Agonía y esperanza. Fernando García Pañeda
Se había adentrado por el barrio de Dorsoduro y, sin darse cuenta, llegó a la Fondamenta delle Zattere, en el tramo de Gesuati, viendo cómo estallaba la luz al salir a la orilla del canal de Giudecca. Había arribado a un lugar en que los pensamientos y los recuerdos que trataba de evitar derribaban cualquier defensa o contención. Pero no retrocedió. Continuó caminando con el mismo ritmo, encajando la presión que los recuerdos en forma de ocurrencias, de libros, de ojos, de conversaciones y de latidos realizaban sobre la cicatriz dejada en su alma por Anna.

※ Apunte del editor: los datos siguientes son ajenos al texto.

1. L-lysine transport via ABC system, EC 3.6.3.21
   ATP [cytosol] + H2O [cytosol] + L-Lysine [extracellular space] -> ADP [cytosol] + H+ [cytosol] + L-Lysine [cytosol] + Phosphate [cytosol]
   Genes: WP_009499163.1
Subsystem: ATP-driven transport

1. Alpha glucosidase, EC 3.2.1.20
   H2O + Maltose -> 2 D-Glucose  (cytosol)
   Genes: WP_009765733.1
Subsystem: Starch and sucrose metabolism

1. Myo Inositol 1 phosphate synthase, EC 5.5.1.4
   D-Glucose 6-phosphate -> 1D-myo-Inositol 1-phosphate  (cytosol)
Subsystem: Inositol phosphate metabolism

1. Methylmalonate-semialdehyde dehydrogenase (propanol), EC 1.2.1.87
   CoA + NAD+ + Propanal <-> H+ + NADH + Propanoyl-CoA  (cytosol)
   Genes: WP_009766029.1
Subsystem: 1 2 Propanediol Catabolism

1. Methylmalonate-semialdehyde dehydrogenase (malonic semialdehyde), EC 1.2.1.27
   CoA + Malonate semialdehyde + NAD+ -> Acetyl-CoA + CO2 + NADH  (cytosol)
   Genes: WP_009766029.1
Subsystem: Inositol Metabolism

1. 5,10-methylenetetrahydrofolate reductase (Ferredoxin) Electron bifurcating
   H+ + 5,10-Methylenetetrahydrofolate + 2 NADH + Ferredoxin (oxidized form 4:2) <-> 5-Methyltetrahydrofolate + 2 NAD+ + Ferredoxin (reduced form 4:2)  (cytosol)
Subsystem: Wood Ljungadhl Pathway

1. NAPRTase, EC 2.4.2.11
   H+ + Nicotinate + 5-Phospho-alpha-D-ribose 1-diphosphate -> Nicotinate D-ribonucleotide + Diphosphate  (cytosol)
   Genes: WP_040760117.1
Subsystem: Nicotinate and nicotinamide metabolism

1. Nucleoside-triphosphatase (ATP), EC 3.6.4.9
   ATP + H2O -> ADP + H+ + Phosphate  (cytosol)
   Genes: WP_009496917.1 or WP_009765553.1 or WP_040760064.1
2. ATP maintenance requirement, EC 3.6.1.15, 3.6.1.3, 3.6.1.5
   ATP + H2O -> ADP + H+ + Phosphate  (cytosol)
   Genes: spontaneous
Subsystem: Biomass and maintenance functions

1. NTRARz
   Nitrate + Reduced thioredoxin -> H2O + Nitrite + Oxidized thioredoxin  (cytosol)
   Genes: WP_009498804.1
Subsystem: Nitrite metabolism

1. Propionyl-CoA carboxylase, EC 6.4.1.3
   ATP + Bicarbonate + Propanoyl-CoA -> ADP + H+ + (S)-Methylmalonyl-CoA + Phosphate  (cytosol)
   Genes: WP_009496765.1 or WP_040758269.1
Subsystem: Propanoate metabolism

1. 3-phenylpropionate transport via proton symport, reversible
   H+ [extracellular space] + Phenylpropanoate [extracellular space] <-> H+ [cytosol] + Phenylpropanoate [cytosol]
   Genes: WP_009498884.1
Subsystem: Putative Transporters

1. Serine-pyruvate aminotransferase, EC 2.6.1.51
   Pyruvate + L-Serine <-> L-Alanine + Hydroxypyruvate  (cytosol)
   Genes: WP_009765903.1
Subsystem: Alanine, aspartate and glutamate metabolism

1. Succinyl-coA reductase (NADPH), EC 1.2.1.76
   H+ + NADPH + Succinyl-CoA <-> CoA + NADP+ + Succinic semialdehyde  (cytosol)
   Genes: WP_009497429.1
Subsystem: Oxidoreduction of electron transfer metabolites

1. Succinate transport via ABC system
   ATP [cytosol] + H2O [cytosol] + Succinate [extracellular space] -> ADP [cytosol] + H+ [cytosol] + Phosphate [cytosol] + Succinate [cytosol]
   Genes: WP_009499188.1
Subsystem: SUCC transport

1. Hydrogen peroxide reductase (thioredoxin), EC 1.11.1.16
   Hydrogen peroxide + Reduced thioredoxin -> 2 H2O + Oxidized thioredoxin  (cytosol)
   Genes: (WP_009498153.1 and WP_009498804.1) or (WP_009498350.1 and WP_009498450.1)
Subsystem: Cofactor and Prosthetic Group Metabolism

1. Thiaminase, EC 3.5.99.2
   H2O + Thiamin -> 4-Amino-5-hydroxymethyl-2-methylpyrimidine + 4-Methyl-5-(2-hydroxyethyl)-thiazole + H+  (cytosol)
Subsystem: Thiamine metabolism

1. Tryptophan transaminase, EC 2.6.1.27
   2-Oxoglutarate + L-Tryptophan <-> L-Glutamate + Indolepyruvate  (cytosol)
   Genes: WP_009766539.1
Subsystem: Tryptophan metabolism

1. UDP-N-acetyl-D-glucosamine 2-epimerase (Hydrolysis), EC 5.1.3.7
   H2O + UDP-N-acetyl-D-glucosamine -> N-Acetyl-D-mannosamine + H+ + UDP  (cytosol)
   Genes: WP_009766209.1
Subsystem: Aminosugar metabolism

1. Urease, EC 3.5.1.5
   2 H+ + H2O + Urea -> CO2 + 2 Ammonium  (cytosol)
   Genes: (WP_009498986.1 and WP_009498989.1 and WP_009498990.1) or (WP_009498980.1 and WP_009498983.1 and WP_009498984.1 and WP_009498986.1 and WP_009498989.1 and WP_009498990.1 and WP_040759918.1)
Subsystem: UREA CYCLE
pentose phosphate pathway (oxidative branch) I

Organism: Boechera stricta
Source: BstrictaCyc enzyme list, placed on PMN pathways by enzyme name (computationally predicted pathway/genome database)

Reaction steps:
1. D-glucopyranose 6-phosphate + NADP+ => 6-phospho D-glucono-1,5-lactone + NADPH + H+ (EC 1.1.1.49; GLU6PDEHYDROG-RXN)
   enzyme: NADP+-dependent glucose-6-phosphate dehydrogenase, encoded by Bostr.15697s0052, Bostr.0556s0408, Bostr.7200s0083, Bostr.29044s0039, Bostr.25219s0001, Bostr.2902s0045
2. 6-phospho D-glucono-1,5-lactone + H2O => H+ + D-gluconate 6-phosphate (EC 3.1.1.31; 6PGLUCONOLACT-RXN)
   enzyme: 6-phosphogluconolactonase, encoded by Bostr.18473s0012, Bostr.13671s0081, Bostr.5763s0076, Bostr.5763s0078, Bostr.5763s0079
3. D-gluconate 6-phosphate + NADP+ => D-ribulose 5-phosphate + CO2 + NADPH (EC 1.1.1.44; RXN-9952)
   enzyme: 6-phosphogluconate dehydrogenase, decarboxylating, encoded by Bostr.29223s0105, Bostr.7200s0192, Bostr.1460s0152

Genes (14): Bostr.15697s0052, Bostr.0556s0408, Bostr.7200s0083, Bostr.29044s0039, Bostr.25219s0001, Bostr.2902s0045, Bostr.18473s0012, Bostr.13671s0081, Bostr.5763s0076, Bostr.5763s0078, Bostr.5763s0079, Bostr.29223s0105, Bostr.7200s0192, Bostr.1460s0152

Identifier: OXIDATIVEPENT-PWY
Pathway class: Pentose Phosphate Pathways
Part of: pentose phosphate pathway
Linked pathways: D-ribulose 5-phosphate -> pentose phosphate pathway (non-oxidative branch); D-gluconate 6-phosphate -> Entner-Doudoroff shunt
Evidence in the reference record: experimental

Summary (from the reference record of this pathway):
General Information: The pentose phosphate pathway is an alternative way of oxidizing glucose. This oxidation is coupled with NADPH synthesis. The pathway has two primary reaction sequences: the pentose phosphate pathway (oxidative branch) I and the pentose phosphate pathway (non-oxidative branch). In the former (the branch represented here), β-D-glucose 6-phosphate is oxidized to D-ribulose 5-phosphate; this step is the source of reducing equivalents for biosynthesis reactions in the shape of NADPH. The subsequent non-oxidative portion represents a series of transaldolase and transketolase reactions, in which D-ribulose 5-phosphate is converted into β-D-fructofuranose 6-phosphate and D-glyceraldehyde 3-phosphate. As a result this pathway is a source of reducing power and is also important for the conversion of hexoses to pentoses. This pathway is usually understood to be cytosolic. However, it was shown in spinach that the complete set of pentose phosphate pathway enzymes could be found in the chloroplasts of leaf cells, whereas only enzymes covering the first two steps of the pathway could be found in the cytosol [PMID 12228497].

Había decidido olvidarla de forma implacable, arrancar esa página de su vida para evitar el dolor. Pero la cicatriz seguía ahí, tirando de su alma, ahogando cualquier estima o atisbo de afecto sobre otras mujeres, comoquiera que no había comparación posible. Anna saqueó una gran parte de su riqueza emocional, del lado luminoso de su sentido vital; y al perderla a ella también perdió ese gran trozo de alma. Por eso se venía preguntando durante esos días si había sido buena idea venir a Venecia con la intención de pasar una temporada.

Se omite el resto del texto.